Much concern is currently being felt about the damage caused to sites of archaeological interest by deep ploughing. In many areas land has been put under the plough in the past two or three years which has not previously been ploughed this century. Obviously deep ploughing will expose new sites: for example, locally new ploughing revealed and partially damaged the tile kiln site at Tyler Hill, excavated by Duncan Harrington and the University Archaeology Society in 1971 (KAR Number 26). Perhaps more importantly, however, it is also certain to severely damage many known sites. A pilot study carried out by the Department of the Environment in Wiltshire showed that of 640 small "field monuments" (burial mounds, etc.) well over half have been damaged during the past ten years (Hansard, House of Lords Debate November 16th, 1971).

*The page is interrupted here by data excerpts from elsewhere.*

Fatty acid biosynthesis, elongation (module M00083, complete in this genome)
Step 1: Acetyl-[acyl-carrier protein] + Malonyl-[acyl-carrier protein] => Acetoacetyl-[acp]. Acetyl-[acyl-carrier protein] + Malonyl-[acyl-carrier protein] <=> Acetoacetyl-[acp] + CO2 + Acyl-carrier protein (R04355, EC 2.3.1.179, 2.3.1.41). Catalysed by 3-oxoacyl-[acyl-carrier-protein] synthase I: fabB (COSY_0900); 3-oxoacyl-[acyl-carrier-protein] synthase II: fabF (COSY_0521).
Step 2: Acetoacetyl-[acp] <=> (3R)-3-Hydroxybutanoyl-[acyl-carrier protein]. (3R)-3-Hydroxybutanoyl-[acyl-carrier protein] + NADP+ <=> Acetoacetyl-[acp] + NADPH + H+ (R04533, EC 1.1.1.100). Catalysed by 3-oxoacyl-[acyl-carrier protein] reductase: fabG (COSY_0822).
Step 3: (3R)-3-Hydroxybutanoyl-[acyl-carrier protein] <=> But-2-enoyl-[acyl-carrier protein]. (3R)-3-Hydroxybutanoyl-[acyl-carrier protein] <=> But-2-enoyl-[acyl-carrier protein] + H2O (R04428, EC 4.2.1.59). Catalysed by 3-hydroxyacyl-[acyl-carrier protein] dehydratase / trans-2-decenoyl-[acyl-carrier protein] isomerase: fabA (COSY_0899); 3-hydroxyacyl-[acyl-carrier-protein] dehydratase: fabZ (COSY_0509).
Step 4: But-2-enoyl-[acyl-carrier protein] <=> Butyryl-[acp]. Butyryl-[acp] + NAD+ <=> But-2-enoyl-[acyl-carrier protein] + NADH + H+ (R04429, EC 1.3.1.9). Catalysed by enoyl-[acyl-carrier protein] reductase I: fabI (COSY_0600). Alternatively: Butyryl-[acp] + NADP+ <=> But-2-enoyl-[acyl-carrier protein] + NADPH + H+ (R04430, EC 1.3.1.10). Catalysed by enoyl-[acyl-carrier protein] reductase I: fabI.
Step 5: Butyryl-[acp] + Malonyl-[acyl-carrier protein] => 3-Oxohexanoyl-[acp]. Butyryl-[acp] + Malonyl-[acyl-carrier protein] <=> 3-Oxohexanoyl-[acp] + CO2 + Acyl-carrier protein (R04952, EC 2.3.1.179, 2.3.1.41). Catalysed by 3-oxoacyl-[acyl-carrier-protein] synthase I: fabB; 3-oxoacyl-[acyl-carrier-protein] synthase II: fabF.
Step 6: 3-Oxohexanoyl-[acp] <=> (3R)-3-Hydroxyhexanoyl-[acyl-carrier protein]. (3R)-3-Hydroxyhexanoyl-[acyl-carrier protein] + NADP+ <=> 3-Oxohexanoyl-[acp] + NADPH + H+ (R04953, EC 1.1.1.100). Catalysed by 3-oxoacyl-[acyl-carrier protein] reductase: fabG.
Step 7: (3R)-3-Hydroxyhexanoyl-[acyl-carrier protein] <=> trans-Hex-2-enoyl-[acp]. (3R)-3-Hydroxyhexanoyl-[acyl-carrier protein] <=> trans-Hex-2-enoyl-[acp] + H2O (R04954, EC 4.2.1.59). Catalysed by 3-hydroxyacyl-[acyl-carrier protein] dehydratase / trans-2-decenoyl-[acyl-carrier protein] isomerase: fabA; 3-hydroxyacyl-[acyl-carrier-protein] dehydratase: fabZ.
Step 8: trans-Hex-2-enoyl-[acp] <=> Hexanoyl-[acp]. Hexanoyl-[acp] + NAD+ <=> trans-Hex-2-enoyl-[acp] + NADH + H+ (R04955, EC 1.3.1.9). Catalysed by enoyl-[acyl-carrier protein] reductase I: fabI. Alternatively: Hexanoyl-[acp] + NADP+ <=> trans-Hex-2-enoyl-[acp] + NADPH + H+ (R04956, EC 1.3.1.10). Catalysed by enoyl-[acyl-carrier protein] reductase I: fabI.
Step 9: Hexanoyl-[acp] + Malonyl-[acyl-carrier protein] => 3-Oxooctanoyl-[acp]. Hexanoyl-[acp] + Malonyl-[acyl-carrier protein] <=> 3-Oxooctanoyl-[acp] + CO2 + Acyl-carrier protein (R04957, EC 2.3.1.179, 2.3.1.41). Catalysed by 3-oxoacyl-[acyl-carrier-protein] synthase I: fabB; 3-oxoacyl-[acyl-carrier-protein] synthase II: fabF.
Step 10: 3-Oxooctanoyl-[acp] <=> (3R)-3-Hydroxyoctanoyl-[acyl-carrier protein]. (3R)-3-Hydroxyoctanoyl-[acyl-carrier protein] + NADP+ <=> 3-Oxooctanoyl-[acp] + NADPH + H+ (R04536, EC 1.1.1.100). Catalysed by 3-oxoacyl-[acyl-carrier protein] reductase: fabG.
Step 11: (3R)-3-Hydroxyoctanoyl-[acyl-carrier protein] <=> trans-Oct-2-enoyl-[acp]. (3R)-3-Hydroxyoctanoyl-[acyl-carrier protein] <=> trans-Oct-2-enoyl-[acp] + H2O (R04537, EC 4.2.1.59). Catalysed by 3-hydroxyacyl-[acyl-carrier protein] dehydratase / trans-2-decenoyl-[acyl-carrier protein] isomerase: fabA; 3-hydroxyacyl-[acyl-carrier-protein] dehydratase: fabZ.
Step 12: trans-Oct-2-enoyl-[acp] <=> Octanoyl-[acp]. Octanoyl-[acp] + NAD+ <=> trans-Oct-2-enoyl-[acp] + NADH + H+ (R04958, EC 1.3.1.9). Catalysed by enoyl-[acyl-carrier protein] reductase I: fabI. Alternatively: Octanoyl-[acp] + NADP+ <=> trans-Oct-2-enoyl-[acp] + NADPH + H+ (R04959, EC 1.3.1.10). Catalysed by enoyl-[acyl-carrier protein] reductase I: fabI.
Step 13: Octanoyl-[acp] + Malonyl-[acyl-carrier protein] => 3-Oxodecanoyl-[acp]. Octanoyl-[acp] + Malonyl-[acyl-carrier protein] <=> 3-Oxodecanoyl-[acp] + CO2 + Acyl-carrier protein (R04960, EC 2.3.1.179, 2.3.1.41). Catalysed by 3-oxoacyl-[acyl-carrier-protein] synthase I: fabB; 3-oxoacyl-[acyl-carrier-protein] synthase II: fabF.
Step 14: 3-Oxodecanoyl-[acp] <=> (3R)-3-Hydroxydecanoyl-[acyl-carrier protein]. (3R)-3-Hydroxydecanoyl-[acyl-carrier protein] + NADP+ <=> 3-Oxodecanoyl-[acp] + NADPH (R04534, EC 1.1.1.100). Catalysed by 3-oxoacyl-[acyl-carrier protein] reductase: fabG.
Step 15: (3R)-3-Hydroxydecanoyl-[acyl-carrier protein] <=> trans-Dec-2-enoyl-[acp]. (3R)-3-Hydroxydecanoyl-[acyl-carrier protein] <=> trans-Dec-2-enoyl-[acp] + H2O (R04535, EC 4.2.1.59). Catalysed by 3-hydroxyacyl-[acyl-carrier protein] dehydratase / trans-2-decenoyl-[acyl-carrier protein] isomerase: fabA; 3-hydroxyacyl-[acyl-carrier-protein] dehydratase: fabZ.
Step 16: trans-Dec-2-enoyl-[acp] <=> Decanoyl-[acp]. Decanoyl-[acp] + NAD+ <=> trans-Dec-2-enoyl-[acp] + NADH + H+ (R04961, EC 1.3.1.9). Catalysed by enoyl-[acyl-carrier protein] reductase I: fabI. Alternatively: Decanoyl-[acp] + NADP+ <=> trans-Dec-2-enoyl-[acp] + NADPH + H+ (R04962, EC 1.3.1.10). Catalysed by enoyl-[acyl-carrier protein] reductase I: fabI.
Step 17: Decanoyl-[acp] + Malonyl-[acyl-carrier protein] => 3-Oxododecanoyl-[acp]. Decanoyl-[acp] + Malonyl-[acyl-carrier protein] <=> 3-Oxododecanoyl-[acp] + CO2 + Acyl-carrier protein (R04963, EC 2.3.1.179, 2.3.1.41). Catalysed by 3-oxoacyl-[acyl-carrier-protein] synthase I: fabB; 3-oxoacyl-[acyl-carrier-protein] synthase II: fabF.
Step 18: 3-Oxododecanoyl-[acp] <=> (3R)-3-Hydroxydodecanoyl-[acyl-carrier protein]. (3R)-3-Hydroxydodecanoyl-[acyl-carrier protein] + NADP+ <=> 3-Oxododecanoyl-[acp] + NADPH + H+ (R04964, EC 1.1.1.100). Catalysed by 3-oxoacyl-[acyl-carrier protein] reductase: fabG.
Step 19: (3R)-3-Hydroxydodecanoyl-[acyl-carrier protein] <=> trans-Dodec-2-enoyl-[acp]. (3R)-3-Hydroxydodecanoyl-[acyl-carrier protein] <=> trans-Dodec-2-enoyl-[acp] + H2O (R04965, EC 4.2.1.59). Catalysed by 3-hydroxyacyl-[acyl-carrier protein] dehydratase / trans-2-decenoyl-[acyl-carrier protein] isomerase: fabA; 3-hydroxyacyl-[acyl-carrier-protein] dehydratase: fabZ.
Step 20: trans-Dodec-2-enoyl-[acp] <=> Dodecanoyl-[acyl-carrier protein]. Dodecanoyl-[acyl-carrier protein] + NAD+ <=> trans-Dodec-2-enoyl-[acp] + NADH + H+ (R04724, EC 1.3.1.9). Catalysed by enoyl-[acyl-carrier protein] reductase I: fabI. Alternatively: Dodecanoyl-[acyl-carrier protein] + NADP+ <=> trans-Dodec-2-enoyl-[acp] + NADPH + H+ (R04725, EC 1.3.1.10). Catalysed by enoyl-[acyl-carrier protein] reductase I: fabI.
Step 21: Dodecanoyl-[acyl-carrier protein] + Malonyl-[acyl-carrier protein] => 3-Oxotetradecanoyl-[acp]. Dodecanoyl-[acyl-carrier protein] + Malonyl-[acyl-carrier protein] <=> 3-Oxotetradecanoyl-[acp] + CO2 + Acyl-carrier protein (R04726, EC 2.3.1.179, 2.3.1.41). Catalysed by 3-oxoacyl-[acyl-carrier-protein] synthase I: fabB; 3-oxoacyl-[acyl-carrier-protein] synthase II: fabF.
Step 22: 3-Oxotetradecanoyl-[acp] <=> (3R)-3-Hydroxytetradecanoyl-[acyl-carrier protein]. (3R)-3-Hydroxytetradecanoyl-[acyl-carrier protein] + NADP+ <=> 3-Oxotetradecanoyl-[acp] + NADPH + H+ (R04566, EC 1.1.1.100). Catalysed by 3-oxoacyl-[acyl-carrier protein] reductase: fabG.
Step 23: (3R)-3-Hydroxytetradecanoyl-[acyl-carrier protein] <=> trans-Tetradec-2-enoyl-[acp]. (3R)-3-Hydroxytetradecanoyl-[acyl-carrier protein] <=> trans-Tetradec-2-enoyl-[acp] + H2O (R04568, EC 4.2.1.59). Catalysed by 3-hydroxyacyl-[acyl-carrier protein] dehydratase / trans-2-decenoyl-[acyl-carrier protein] isomerase: fabA; 3-hydroxyacyl-[acyl-carrier-protein] dehydratase: fabZ.
Step 24: trans-Tetradec-2-enoyl-[acp] <=> Tetradecanoyl-[acp]. Tetradecanoyl-[acp] + NAD+ <=> trans-Tetradec-2-enoyl-[acp] + NADH + H+ (R04966, EC 1.3.1.9). Catalysed by enoyl-[acyl-carrier protein] reductase I: fabI. Alternatively: Tetradecanoyl-[acp] + NADP+ <=> trans-Tetradec-2-enoyl-[acp] + NADPH + H+ (R04967, EC 1.3.1.10). Catalysed by enoyl-[acyl-carrier protein] reductase I: fabI.
Step 25: Tetradecanoyl-[acp] + Malonyl-[acyl-carrier protein] => 3-Oxohexadecanoyl-[acp]. Tetradecanoyl-[acp] + Malonyl-[acyl-carrier protein] <=> 3-Oxohexadecanoyl-[acp] + CO2 + Acyl-carrier protein (R04968, EC 2.3.1.179, 2.3.1.41). Catalysed by 3-oxoacyl-[acyl-carrier-protein] synthase I: fabB; 3-oxoacyl-[acyl-carrier-protein] synthase II: fabF.
Step 26: 3-Oxohexadecanoyl-[acp] <=> (3R)-3-Hydroxypalmitoyl-[acyl-carrier protein]. (3R)-3-Hydroxypalmitoyl-[acyl-carrier protein] + NADP+ <=> 3-Oxohexadecanoyl-[acp] + NADPH + H+ (R04543, EC 1.1.1.100). Catalysed by 3-oxoacyl-[acyl-carrier protein] reductase: fabG.
Step 27: (3R)-3-Hydroxypalmitoyl-[acyl-carrier protein] <=> trans-Hexadec-2-enoyl-[acp]. (3R)-3-Hydroxypalmitoyl-[acyl-carrier protein] <=> trans-Hexadec-2-enoyl-[acp] + H2O (R04544, EC 4.2.1.59). Catalysed by 3-hydroxyacyl-[acyl-carrier protein] dehydratase / trans-2-decenoyl-[acyl-carrier protein] isomerase: fabA; 3-hydroxyacyl-[acyl-carrier-protein] dehydratase: fabZ.
Step 28: trans-Hexadec-2-enoyl-[acp] <=> Hexadecanoyl-[acp]. Hexadecanoyl-[acp] + NAD+ <=> trans-Hexadec-2-enoyl-[acp] + NADH + H+ (R04969, EC 1.3.1.9). Catalysed by enoyl-[acyl-carrier protein] reductase I: fabI. Alternatively: Hexadecanoyl-[acp] + NADP+ <=> trans-Hexadec-2-enoyl-[acp] + NADPH + H+ (R04970, EC 1.3.1.10). Catalysed by enoyl-[acyl-carrier protein] reductase I: fabI.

Following a recommendation of the Field Monuments Committee, chaired by Sir David Walsh, a Bill was introduced into the House of Lords to enable the Department to make payments to occupiers of land on which field monuments are situated, in consideration of the occupier making an agreement about the maintenance or preservation of the site. The Bill was granted Royal Assent on July 27th, 1972 and became the Field Monuments Act 1972.
It is to be hoped that many farmers will take the opportunity to make these "acknowledgement payment agreements" in the cases where this Act applies. If the payments are reasonably generous it may at last cease to be an awkward liability for a farmer to have a listed field monument on his land. A figure of £150,000 per annum has been proposed for these payments.
In view of the amount of damage likely to occur to hill forts, field systems, deserted villages and burial mounds from modern ploughing, this Act, although welcome, seems sadly inadequate, unless the number of listed monuments is greatly increased to include many sites at present without protection.